WORK TASK:
Repeat precisely the span of lines below that opens with the line containing "2.8935e-08 prot_O60760 [extracellular]" and closes with the line containing "244. (reversible) (No15)", both included.

### MATERIAL FOR THIS EXERCISE

229. (reversible) (arm)
   12-oxo-c-LTB3 -> pmet_HMR_1121_REV  (endoplasmic reticulum)
   Genes: MGST1 or GSTO2 or GSTP1 or MGST2 or GSTT2 or GSTZ1 or GSTT2B or GSTM1 or GSTM5 or GSTM3 or MGST3 or PTGES or GSTO1 or HPGDS or GSTM4 or GSTA4 or GSTA3 or GSTA5 or GSTK1 or GSTM2 or GSTA1 or GSTA2 or GSTT1

230. (reversible) (No1)
   2.8935e-08 prot_P10620 [extracellular] + pmet_HMR_1121_REV [endoplasmic reticulum] -> 12-keto-LTB4 [endoplasmic reticulum] + GSH [endoplasmic reticulum]
   Genes: MGST1

231. (reversible) (No2)
   2.8935e-08 prot_Q9H4Y5 [extracellular] + pmet_HMR_1121_REV [endoplasmic reticulum] -> 12-keto-LTB4 [endoplasmic reticulum] + GSH [endoplasmic reticulum]
   Genes: GSTO2

232. (reversible) (No3)
   2.8935e-08 prot_P09211 [extracellular] + pmet_HMR_1121_REV [endoplasmic reticulum] -> 12-keto-LTB4 [endoplasmic reticulum] + GSH [endoplasmic reticulum]
   Genes: GSTP1

233. (reversible) (No4)
   2.8935e-08 prot_Q99735 [extracellular] + pmet_HMR_1121_REV [endoplasmic reticulum] -> 12-keto-LTB4 [endoplasmic reticulum] + GSH [endoplasmic reticulum]
   Genes: MGST2

234. (reversible) (No5)
   2.8935e-08 prot_O43708 [extracellular] + pmet_HMR_1121_REV [endoplasmic reticulum] -> 12-keto-LTB4 [endoplasmic reticulum] + GSH [endoplasmic reticulum]
   Genes: GSTZ1

235. (reversible) (No6)
   2.8935e-08 prot_P0CG30 [extracellular] + pmet_HMR_1121_REV [endoplasmic reticulum] -> 12-keto-LTB4 [endoplasmic reticulum] + GSH [endoplasmic reticulum]
   Genes: GSTT2B

236. (reversible) (No7)
   2.8935e-08 prot_P09488 [extracellular] + pmet_HMR_1121_REV [endoplasmic reticulum] -> 12-keto-LTB4 [endoplasmic reticulum] + GSH [endoplasmic reticulum]
   Genes: GSTM1

237. (reversible) (No8)
   2.8935e-08 prot_P46439 [extracellular] + pmet_HMR_1121_REV [endoplasmic reticulum] -> 12-keto-LTB4 [endoplasmic reticulum] + GSH [endoplasmic reticulum]
   Genes: GSTM5

238. (reversible) (No9)
   2.8935e-08 prot_P21266 [extracellular] + pmet_HMR_1121_REV [endoplasmic reticulum] -> 12-keto-LTB4 [endoplasmic reticulum] + GSH [endoplasmic reticulum]
   Genes: GSTM3

239. (reversible) (No10)
   2.8935e-08 prot_O14880 [extracellular] + pmet_HMR_1121_REV [endoplasmic reticulum] -> 12-keto-LTB4 [endoplasmic reticulum] + GSH [endoplasmic reticulum]
   Genes: MGST3

240. (reversible) (No11)
   3.7037e-06 prot_O14684 [extracellular] + pmet_HMR_1121_REV [endoplasmic reticulum] -> 12-keto-LTB4 [endoplasmic reticulum] + GSH [endoplasmic reticulum]
   Genes: PTGES

241. (reversible) (No12)
   2.8935e-08 prot_P78417 [extracellular] + pmet_HMR_1121_REV [endoplasmic reticulum] -> 12-keto-LTB4 [endoplasmic reticulum] + GSH [endoplasmic reticulum]
   Genes: GSTO1

242. (reversible) (No13)
   2.8935e-08 prot_O60760 [extracellular] + pmet_HMR_1121_REV [endoplasmic reticulum] -> 12-keto-LTB4 [endoplasmic reticulum] + GSH [endoplasmic reticulum]
   Genes: HPGDS

243. (reversible) (No14)
   2.8935e-08 prot_Q03013 [extracellular] + pmet_HMR_1121_REV [endoplasmic reticulum] -> 12-keto-LTB4 [endoplasmic reticulum] + GSH [endoplasmic reticulum]
   Genes: GSTM4

244. (reversible) (No15)
   2.8935e-08 prot_O15217 [extracellular] + pmet_HMR_1121_REV [endoplasmic reticulum] -> 12-keto-LTB4 [endoplasmic reticulum] + GSH [endoplasmic reticulum]
   Genes: GSTA4

245. (reversible) (No16)
   2.8935e-08 prot_Q16772 [extracellular] + pmet_HMR_1121_REV [endoplasmic reticulum] -> 12-keto-LTB4 [endoplasmic reticulum] + GSH [endoplasmic reticulum]
   Genes: GSTA3

246. (reversible) (No17)
   2.8935e-08 prot_Q7RTV2 [extracellular] + pmet_HMR_1121_REV [endoplasmic reticulum] -> 12-keto-LTB4 [endoplasmic reticulum] + GSH [endoplasmic reticulum]
   Genes: GSTA5

247. (reversible) (No18)
   2.8935e-08 prot_Q9Y2Q3 [extracellular] + pmet_HMR_1121_REV [endoplasmic reticulum] -> 12-keto-LTB4 [endoplasmic reticulum] + GSH [endoplasmic reticulum]
   Genes: GSTK1

248. (reversible) (No19)
   2.8935e-08 prot_P28161 [extracellular] + pmet_HMR_1121_REV [endoplasmic reticulum] -> 12-keto-LTB4 [endoplasmic reticulum] + GSH [endoplasmic reticulum]
   Genes: GSTM2
L-ascorbate degradation I (bacterial, anaerobic) in an organism or community that the file does not name
Subsystem of ecoli_k12_genome (kshitijtandon/fisabio-gapseq-workshop), a genome-scale metabolic model of an organism or community that the file does not name. It holds 3 reactions and 7 genes.

1. L-ribulose-5-phosphate 3-epimerase, EC 5.1.3.22
   L-ribulose-5-phosphate ⇌ L-Xylulose 5-phosphate  (cytosol)
   Genes: NP_418039.2 or NP_418618.1

2. L-ribulose-5-phosphate 4-epimerase, EC 5.1.3.4
   L-ribulose-5-phosphate ⇌ D-Xylulose5-phosphate  (cytosol)
   Genes: NP_414603.1 or NP_418040.1 or NP_418619.1

3. 3-dehydro-L-gulonate-6-phosphate carboxy-lyase, EC 4.1.1.85
   H+ + 3-keto-L-gulonate-6-phosphate → CO2 + L-Xylulose 5-phosphate  (cytosol)
   Genes: NP_418038.1 or NP_418617.1
Arginine and proline metabolism in Homo sapiens
Subsystem of model (SysBioChalmers/EnzymeConstrained_humanModels), a genome-scale metabolic model of Homo sapiens. It holds 54 reactions and 35 genes.

1. HMR_3816, EC 3.5.3.1
   arginine + H2O => ornithine + urea  (cytosol)
   Genes: ARG2
   Evidence: PMID 12055339, 3583682, 743206, 9144563

2. HMR_4212, EC 4.1.1.17
   H+ + ornithine => CO2 + putrescine  (cytosol)
   Genes: ODC1
   Evidence: PMID 10623504, 15670771, 6853503, 8608396

3. HMR_4075, EC 2.5.1.16
   putrescine + S-adenosylmethioninamine => 5-methylthioadenosine + H+ + spermidine  (cytosol)
   Genes: SRM
   Evidence: PMID 2730590, 3109311

4. HMR_5384, EC 2.4.2.28
   5-methylthioadenosine + Pi => adenine + methylthioribose-1p  (cytosol)
   Genes: MTAP
   Evidence: PMID 1903946, 415762, 5378381, 7732755

5. HMR_4077, EC 2.5.1.16, 2.5.1.22
   S-adenosylmethioninamine + spermidine => 5-methylthioadenosine + H+ + spermine  (cytosol)
   Genes: SMS or SRM
   Evidence: PMID 2730590, 3109311

6. HMR_6929, EC 2.3.1.57
   CoA + H+ + N1-acetylspermine <=> acetyl-CoA + spermine  (cytosol)
   Genes: SAT1 or SAT2
   Evidence: PMID 10978316

7. HMR_6938, EC 2.3.1.57
   CoA + H+ + N1-acetylspermidine <=> acetyl-CoA + spermidine  (cytosol)
   Genes: SAT1 or SAT2
   Evidence: PMID 10978316

8. HMR_6956
   CoA + H+ + N1,N12-diacetylspermine <=> acetyl-CoA + N1-acetylspermine  (cytosol)

9. HMR_8603, EC 2.3.1.57
   acetyl-CoA + putrescine => CoA + H+ + N-acetylputrescine  (cytosol)
   Genes: SAT1 or SAT2

10. HMR_8604, EC 1.4.3.4
   H2O + N-acetylputrescine + O2 => H+ + H2O2 + N4-acetylaminobutanal + NH3  (cytosol)
   Genes: MAOA

11. HMR_8605, EC 1.2.1.3
   H2O + N4-acetylaminobutanal + NAD+ => 4-acetamidobutanoate + 2 H+ + NADH  (cytosol)
   Genes: ALDH3A2 or ALDH2 or ALDH1B1 or ALDH9A1 or ALDH7A1

12. HMR_6958, EC 1.5.3.13, 1.5.3.16
   H2O + N1-acetylspermine + O2 => acetamidopropanal + H2O2 + spermidine  (cytosol)
   Genes: SMOX or PAOX
   Evidence: PMID 11454677, 9359869

13. HMR_6965, EC 2.5.1.46
   dehydrospermidine + H+ + NADH <=> NAD+ + spermidine  (cytosol)
   Genes: DHPS
   Evidence: PMID 9188485

14. HMR_8425, EC 3.5.1.14
   H2O + N-acetylornithine <=> acetate + ornithine  (cytosol)
   Genes: ACY1

15. HMR_3819, EC 1.5.1.12
   1-pyrroline-5-carboxylate + H+ + H2O <=> L-glutamate 5-semialdehyde  (cytosol)
   Genes: ALDH4A1

16. HMR_3820, EC 1.5.1.12
   1-pyrroline-5-carboxylate + H+ + H2O <=> L-glutamate 5-semialdehyde  (mitochondria)
   Genes: ALDH4A1
   Evidence: PMID 1286669, 2211729, 8621661

17. HMR_3806, EC 1.5.1.12
   glutamate + 2 H+ + NADH <=> H2O + L-glutamate 5-semialdehyde + NAD+  (mitochondria)
   Genes: ALDH4A1
   Evidence: PMID 1286669, 2211729

18. HMR_3807, EC 2.6.1.13
   AKG + ornithine <=> glutamate + L-glutamate 5-semialdehyde  (mitochondria)
   Genes: OAT
   Evidence: PMID 11465067, 3816496, 6819292

19. HMR_3895, EC 2.7.2.11
   ATP + glutamate => ADP + glutamyl-5-phosphate  (mitochondria)
   Genes: ALDH18A1
   Evidence: PMID 10736367, 8761662

20. HMR_3897, EC 1.2.1.41
   glutamyl-5-phosphate + H+ + NADPH => L-glutamate 5-semialdehyde + NADP+ + Pi  (mitochondria)
   Genes: ALDH18A1
   Evidence: PMID 10736367, 8761662

21. HMR_3833, EC 1.5.1.2
   1-pyrroline-5-carboxylate + 2 H+ + NADPH => NADP+ + proline  (cytosol)
   Genes: PYCR3 or PYCR2 or PYCR1
   Evidence: PMID 12514185, 2722838, 3768405, 6250440

22. HMR_4776, EC 1.14.11.2
   AKG + O2 + proline => CO2 + succinate + trans-4-hydroxy-L-proline  (cytosol)
   Genes: P4HA2 or P4HA1

23. HMR_4778, EC 1.5.1.2
   NAD+ + trans-4-hydroxy-L-proline => 2 H+ + L-1-pyrroline-3-hydroxy-5-carboxylate + NADH  (cytosol)
   Genes: PYCR3 or PYCR2 or PYCR1
   Evidence: PMID 12514185, 3768405, 6250440, 675382

24. HMR_4780, EC 1.5.1.2
   NADP+ + trans-4-hydroxy-L-proline => 2 H+ + L-1-pyrroline-3-hydroxy-5-carboxylate + NADPH  (cytosol)
   Genes: PYCR3 or PYCR2 or PYCR1
   Evidence: PMID 12514185, 3768405, 6250440, 675382

25. HMR_3835, EC 1.5.1.2
   1-pyrroline-5-carboxylate + 2 H+ + NADH => NAD+ + proline  (cytosol)
   Genes: PYCR3 or PYCR2 or PYCR1
   Evidence: PMID 12376638, 12514185, 16730026, 3768405, 6250440, 9003320

26. HMR_3837, EC 1.5.1.2
   1-pyrroline-5-carboxylate + 2 H+ + NADH => NAD+ + proline  (mitochondria)
   Genes: PYCR3 or PYCR2 or PYCR1

27. L-Proline, 2-Oxoglutarate:Oxygen Oxidoreductase (4-Hydroxylating), EC 1.14.11.2
   AKG + O2 + proline => CO2 + succinate + trans-4-hydroxy-L-proline  (mitochondria)
   Genes: P4HA2 or P4HA1

28. HMR_4779, EC 1.5.1.2
   NAD+ + trans-4-hydroxy-L-proline => 2 H+ + L-1-pyrroline-3-hydroxy-5-carboxylate + NADH  (mitochondria)
   Genes: PYCR3 or PYCR2 or PYCR1
   Evidence: PMID 12514185, 3768405, 6250440, 675382

29. HMR_4784, EC 1.5.1.12
   2 H2O + L-1-pyrroline-3-hydroxy-5-carboxylate + NAD+ => H+ + L-erythro-4-hydroxyglutamate + NADH  (mitochondria)
   Genes: ALDH4A1
   Evidence: PMID 1286669, 15535970, 2211729

30. HMR_4786, EC 2.6.1.1, 2.6.1.23
   AKG + L-erythro-4-hydroxyglutamate => 4-hydroxy-2-oxoglutarate + glutamate  (mitochondria)
   Genes: GOT1 or GOT2

31. HMR_4787, EC 4.1.3.16
   4-hydroxy-2-oxoglutarate => glyoxalate + pyruvate  (mitochondria)
   Genes: HOGA1

32. HMR_8097, EC 1.5.1.12
   2 H+ + L-erythro-4-hydroxyglutamate + NADH <=> H2O + L-4-hydroxyglutamate semialdehyde + NAD+  (mitochondria)
   Genes: ALDH4A1

33. HMR_8096, EC 1.5.1.12
   H+ + H2O + L-1-pyrroline-3-hydroxy-5-carboxylate <=> L-4-hydroxyglutamate semialdehyde  (mitochondria)
   Genes: ALDH4A1

34. HMR_8098, EC 2.6.1.21
   L-erythro-4-hydroxyglutamate + OAA => 4-hydroxy-2-oxoglutarate + aspartate  (mitochondria)
   Genes: GOT2

35. HMR_4785, EC 1.5.1.12
   2 H2O + L-1-pyrroline-3-hydroxy-5-carboxylate + NADP+ => H+ + L-erythro-4-hydroxyglutamate + NADPH  (mitochondria)
   Genes: ALDH4A1
   Evidence: PMID 1286669, 2211729

36. HMR_4781, EC 1.5.1.2
   NADP+ + trans-4-hydroxy-L-proline => 2 H+ + L-1-pyrroline-3-hydroxy-5-carboxylate + NADPH  (mitochondria)
   Genes: PYCR3 or PYCR2 or PYCR1
   Evidence: PMID 12514185, 3768405, 6250440, 675382

37. HMR_3956, EC 4.2.1.1
   CO2 + H2O => H+ + HCO3-  (mitochondria)
   Genes: CA5B

38. HMR_4073, EC 4.1.1.50
   H+ + SAM => CO2 + S-adenosylmethioninamine  (cytosol)
   Genes: AMD1
   Evidence: PMID 1764068

39. HMR_4191, EC 4.1.1.19
   arginine + H+ => agmatine + CO2  (mitochondria)
   Genes: AZIN2
   Evidence: PMID 10800966, 14738999

40. L-Ornithine Carboxy-Lyase (Putrescine-Forming), EC 4.1.1.17
   H+ + ornithine => CO2 + putrescine  (extracellular)
   Genes: ODC1
   Evidence: PMID 10623504, 15670771, 6853503, 8608396

41. HMR_4583, EC 2.1.1.2
   creatine + H+ + SAH <=> guanidinoacetate + SAM  (cytosol)
   Genes: GAMT
   Evidence: PMID 11165387, 12969151, 13192118, 15465786, 8547310

42. HMR_6957
   CoA + H+ + N1,N12-diacetylspermine <=> acetyl-CoA + N1-acetylspermine  (peroxisome)

43. HMR_6930, EC 2.3.1.57
   CoA + H+ + N1-acetylspermine <=> acetyl-CoA + spermine  (peroxisome)
   Genes: SAT1 or SAT2
   Evidence: PMID 10978316

44. HMR_6939, EC 2.3.1.57
   CoA + H+ + N1-acetylspermidine <=> acetyl-CoA + spermidine  (peroxisome)
   Genes: SAT1 or SAT2
   Evidence: PMID 10978316

45. HMR_6959, EC 1.5.3.13, 1.5.3.16
   H2O + N1-acetylspermine + O2 => acetamidopropanal + H2O2 + spermidine  (peroxisome)
   Genes: SMOX or PAOX
   Evidence: PMID 11454677, 9359869

46. HMR_6963, EC 1.5.3.13, 1.5.3.16
   H2O + N1,N12-diacetylspermine + O2 => acetamidopropanal + H2O2 + N1-acetylspermidine  (cytosol)
   Genes: SMOX or PAOX
   Evidence: PMID 11454677, 9359869

47. HMR_6961, EC 1.5.3.13, 1.5.3.16
   H2O + N1-acetylspermidine + O2 => acetamidopropanal + H2O2 + putrescine  (cytosol)
   Genes: SMOX or PAOX
   Evidence: PMID 11454677, 9359869

48. HMR_6964, EC 1.5.3.13, 1.5.3.16
   H2O + N1,N12-diacetylspermine + O2 => acetamidopropanal + H2O2 + N1-acetylspermidine  (peroxisome)
   Genes: SMOX or PAOX
   Evidence: PMID 11454677, 9359869

49. HMR_6966, EC 2.5.1.46
   1,3-diaminopropane + 1-pyrroline <=> dehydrospermidine  (cytosol)
   Genes: DHPS
   Evidence: PMID 9188485

50. HMR_8426, EC 3.5.3.1
   arginine + H2O => ornithine + urea  (mitochondria)
   Genes: ARG2

51. HMR_8427, EC 2.7.3.2
   ADP + creatine-phosphate + H+ <=> ATP + creatine  (mitochondria)
   Genes: CKB

52. HMR_8609, EC 1.5.1.2
   1-pyrroline-5-carboxylate + 2 H+ + NADPH => NADP+ + proline  (mitochondria)
   Genes: PYCR3 or PYCR2 or PYCR1

53. HMR_4606, EC 6.3.2.11
   4-aminobutyrate + ATP + histidine => AMP + 2 H+ + homocarnosine + PPi  (cytosol)
   Genes: CARNS1
   Evidence: PMID 448355, 487087

54. HMR_4607, EC 3.4.13.18, 3.4.13.20
   H+ + H2O + homocarnosine => 4-aminobutyrate + histidine  (cytosol)
   Genes: CNDP2
   Evidence: PMID 2334521, 4026801
UDP-Glc biosynthesis, Glc => UDP-Glc (module M00549, complete in this genome)
1. alpha-D-Glucose <=> alpha-D-Glucose 6-phosphate. ATP + alpha-D-Glucose <=> ADP + alpha-D-Glucose 6-phosphate (R01786, EC 2.7.1.2). Catalysed by glucokinase: XA3_08380, glcK (XA3_16200).
2. alpha-D-Glucose 6-phosphate <=> D-Glucose 1-phosphate. D-Glucose 1-phosphate <=> alpha-D-Glucose 6-phosphate (R00959, EC 5.4.2.2). Catalysed by phosphoglucomutase: XA3_04010.
3. D-Glucose 1-phosphate <=> UDP-glucose. UTP + D-Glucose 1-phosphate <=> Diphosphate + UDP-glucose (R00289, EC 2.7.7.9). Catalysed by UTP--glucose-1-phosphate uridylyltransferase: XA3_08620.

Phosphate acetyltransferase-acetate kinase pathway, acetyl-CoA => acetate (module M00579, complete in this genome)
1. Acetyl-CoA <=> Acetyl phosphate. Acetyl-CoA + Orthophosphate <=> CoA + Acetyl phosphate (R00230, EC 2.3.1.8). Catalysed by phosphate acetyltransferase: pta (XA3_15080).
2. Acetyl phosphate <=> Acetate. ATP + Acetate <=> ADP + Acetyl phosphate (R00315, EC 2.7.2.1). Catalysed by acetate kinase: ack2 (XA3_10100).

Pentose phosphate pathway (Pentose phosphate cycle) (module M00004, partly present)
1. beta-D-Glucose 6-phosphate <=> D-Glucono-1,5-lactone 6-phosphate. Reaction R02736 (gpd), as in step 1 of module M00006. Alternatively: Reaction R10907 (gpd), as in step 1 of module M00006.
2. D-Glucono-1,5-lactone 6-phosphate <=> 6-Phospho-D-gluconate. Reaction R02035 (XA3_10230), as in step 2 of module M00006.
3. 6-Phospho-D-gluconate <=> D-Ribulose 5-phosphate. Reaction R01528 (XA3_07620), as in step 3 of module M00006. Alternatively: Reaction R10221 (XA3_07620), as in step 3 of module M00006.
4. D-Ribulose 5-phosphate <=> D-Xylulose 5-phosphate (R01529, EC 5.1.3.1). Catalysed by ribulose-phosphate 3-epimerase: rpe (XA3_06020).
5. From the product of step 3: D-Ribulose 5-phosphate <=> D-Ribose 5-phosphate. D-Ribose 5-phosphate <=> D-Ribulose 5-phosphate (R01056, EC 5.3.1.6). Catalysed by ribose 5-phosphate isomerase A: XA3_20330.
6. D-Ribose 5-phosphate + D-Xylulose 5-phosphate <=> Sedoheptulose 7-phosphate + D-Glyceraldehyde 3-phosphate. Sedoheptulose 7-phosphate + D-Glyceraldehyde 3-phosphate <=> D-Ribose 5-phosphate + D-Xylulose 5-phosphate (R01641, EC 2.2.1.1). Catalysed by transketolase: tkt (XA3_21290).
7. Sedoheptulose 7-phosphate + D-Glyceraldehyde 3-phosphate <=> D-Erythrose 4-phosphate + D-Fructose 6-phosphate. Reaction R08575. No gene of this genome is placed on this step.
8. D-Erythrose 4-phosphate + D-Xylulose 5-phosphate <=> D-Fructose 6-phosphate + D-Glyceraldehyde 3-phosphate. D-Fructose 6-phosphate + D-Glyceraldehyde 3-phosphate <=> D-Erythrose 4-phosphate + D-Xylulose 5-phosphate (R01067, EC 2.2.1.1). Catalysed by transketolase: tkt.
9. D-Fructose 6-phosphate <=> alpha-D-Glucose 6-phosphate. alpha-D-Glucose 6-phosphate <=> D-Fructose 6-phosphate (R13199, EC 5.3.1.9). Catalysed by glucose-6-phosphate isomerase: pgi (XA3_11930).
10. alpha-D-Glucose 6-phosphate <=> beta-D-Glucose 6-phosphate (R02739, EC 5.3.1.9). Catalysed by glucose-6-phosphate isomerase: pgi.

Lysine biosynthesis, acetyl-DAP pathway, aspartate => lysine (module M00525, partly present)
1. L-Aspartate <=> 4-Phospho-L-aspartate. ATP + L-Aspartate <=> ADP + 4-Phospho-L-aspartate (R00480, EC 2.7.2.4). Catalysed by aspartate kinase: XA3_04150.
2. 4-Phospho-L-aspartate <=> L-Aspartate 4-semialdehyde. L-Aspartate 4-semialdehyde + Orthophosphate + NADP+ <=> 4-Phospho-L-aspartate + NADPH + H+ (R02291, EC 1.2.1.11). Catalysed by aspartate-semialdehyde dehydrogenase: asd (XA3_15190).
3. L-Aspartate 4-semialdehyde <=> (2S,4S)-4-Hydroxy-2,3,4,5-tetrahydrodipicolinate. L-Aspartate 4-semialdehyde + Pyruvate <=> (2S,4S)-4-Hydroxy-2,3,4,5-tetrahydrodipicolinate + H2O (R10147, EC 4.3.3.7). Catalysed by 4-hydroxy-tetrahydrodipicolinate synthase: dapA (XA3_15220).
4. (2S,4S)-4-Hydroxy-2,3,4,5-tetrahydrodipicolinate <=> 2,3,4,5-Tetrahydrodipicolinate. 2,3,4,5-Tetrahydrodipicolinate + NAD+ + H2O <=> (2S,4S)-4-Hydroxy-2,3,4,5-tetrahydrodipicolinate + NADH + H+ (R04198, EC 1.17.1.8). Catalysed by 4-hydroxy-tetrahydrodipicolinate reductase: dapB (XA3_15210). Alternatively: 2,3,4,5-Tetrahydrodipicolinate + NADP+ + H2O <=> (2S,4S)-4-Hydroxy-2,3,4,5-tetrahydrodipicolinate + NADPH + H+ (R04199, EC 1.17.1.8). Catalysed by 4-hydroxy-tetrahydrodipicolinate reductase: dapB.
5. 2,3,4,5-Tetrahydrodipicolinate <=> N-Acetyl-L-2-amino-6-oxopimelate. Reaction R04364. No gene of this genome is placed on this step.
6. N-Acetyl-L-2-amino-6-oxopimelate <=> N6-Acetyl-LL-2,6-diaminoheptanedioate. N6-Acetyl-LL-2,6-diaminoheptanedioate + 2-Oxoglutarate <=> N-Acetyl-L-2-amino-6-oxopimelate + L-Glutamate (R04467, EC 2.6.1.-). Catalysed by aminotransferase: araT (XA3_02510), XA3_15200.
7. N6-Acetyl-LL-2,6-diaminoheptanedioate <=> LL-2,6-Diaminoheptanedioate. N6-Acetyl-LL-2,6-diaminoheptanedioate + H2O <=> Acetate + LL-2,6-Diaminoheptanedioate (R02733, EC 3.5.1.47). Catalysed by N-acetyldiaminopimelate deacetylase: XA3_15230.
8. LL-2,6-Diaminoheptanedioate <=> meso-2,6-Diaminoheptanedioate (R02735, EC 5.1.1.7). Catalysed by diaminopimelate epimerase: dapF (XA3_04140).
9. meso-2,6-Diaminoheptanedioate <=> L-Lysine. meso-2,6-Diaminoheptanedioate <=> L-Lysine + CO2 (R00451, EC 4.1.1.20). Catalysed by diaminopimelate decarboxylase: lysA (XA3_15250).

Lysine biosynthesis, succinyl-DAP pathway, aspartate => lysine (module M00016, partly present)
1. L-Aspartate <=> 4-Phospho-L-aspartate. Reaction R00480 (XA3_04150), as in step 1 of module M00525.
2. 4-Phospho-L-aspartate <=> L-Aspartate 4-semialdehyde. Reaction R02291 (asd), as in step 2 of module M00525.
3. L-Aspartate 4-semialdehyde <=> (2S,4S)-4-Hydroxy-2,3,4,5-tetrahydrodipicolinate. Reaction R10147 (dapA), as in step 3 of module M00525.
4. (2S,4S)-4-Hydroxy-2,3,4,5-tetrahydrodipicolinate <=> 2,3,4,5-Tetrahydrodipicolinate. Reaction R04198 (dapB), as in step 4 of module M00525. Alternatively: Reaction R04199 (dapB), as in step 4 of module M00525.
5. 2,3,4,5-Tetrahydrodipicolinate <=> N-Succinyl-2-L-amino-6-oxoheptanedioate. Succinyl-CoA + 2,3,4,5-Tetrahydrodipicolinate + H2O <=> CoA + N-Succinyl-2-L-amino-6-oxoheptanedioate (R04365, EC 2.3.1.117). Catalysed by 2,3,4,5-tetrahydropyridine-2,6-dicarboxylate N-succinyltransferase: dapH (XA3_15240).
6. N-Succinyl-2-L-amino-6-oxoheptanedioate <=> N-Succinyl-LL-2,6-diaminoheptanedioate. Reaction R04475. No gene of this genome is placed on this step.
7. N-Succinyl-LL-2,6-diaminoheptanedioate <=> LL-2,6-Diaminoheptanedioate. N-Succinyl-LL-2,6-diaminoheptanedioate + H2O <=> Succinate + LL-2,6-Diaminoheptanedioate (R02734, EC 3.5.1.18). Catalysed by succinyl-diaminopimelate desuccinylase: dapE1 (XA3_01250), XA3_09830, XA3_10050, XA3_10210.
8. LL-2,6-Diaminoheptanedioate <=> meso-2,6-Diaminoheptanedioate. Reaction R02735 (dapF), as in step 8 of module M00525.
9. meso-2,6-Diaminoheptanedioate <=> L-Lysine. Reaction R00451 (lysA), as in step 9 of module M00525.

######

ANSWER:
   2.8935e-08 prot_O60760 [extracellular] + pmet_HMR_1121_REV [endoplasmic reticulum] -> 12-keto-LTB4 [endoplasmic reticulum] + GSH [endoplasmic reticulum]
   Genes: HPGDS

243. (reversible) (No14)
   2.8935e-08 prot_Q03013 [extracellular] + pmet_HMR_1121_REV [endoplasmic reticulum] -> 12-keto-LTB4 [endoplasmic reticulum] + GSH [endoplasmic reticulum]
   Genes: GSTM4

244. (reversible) (No15)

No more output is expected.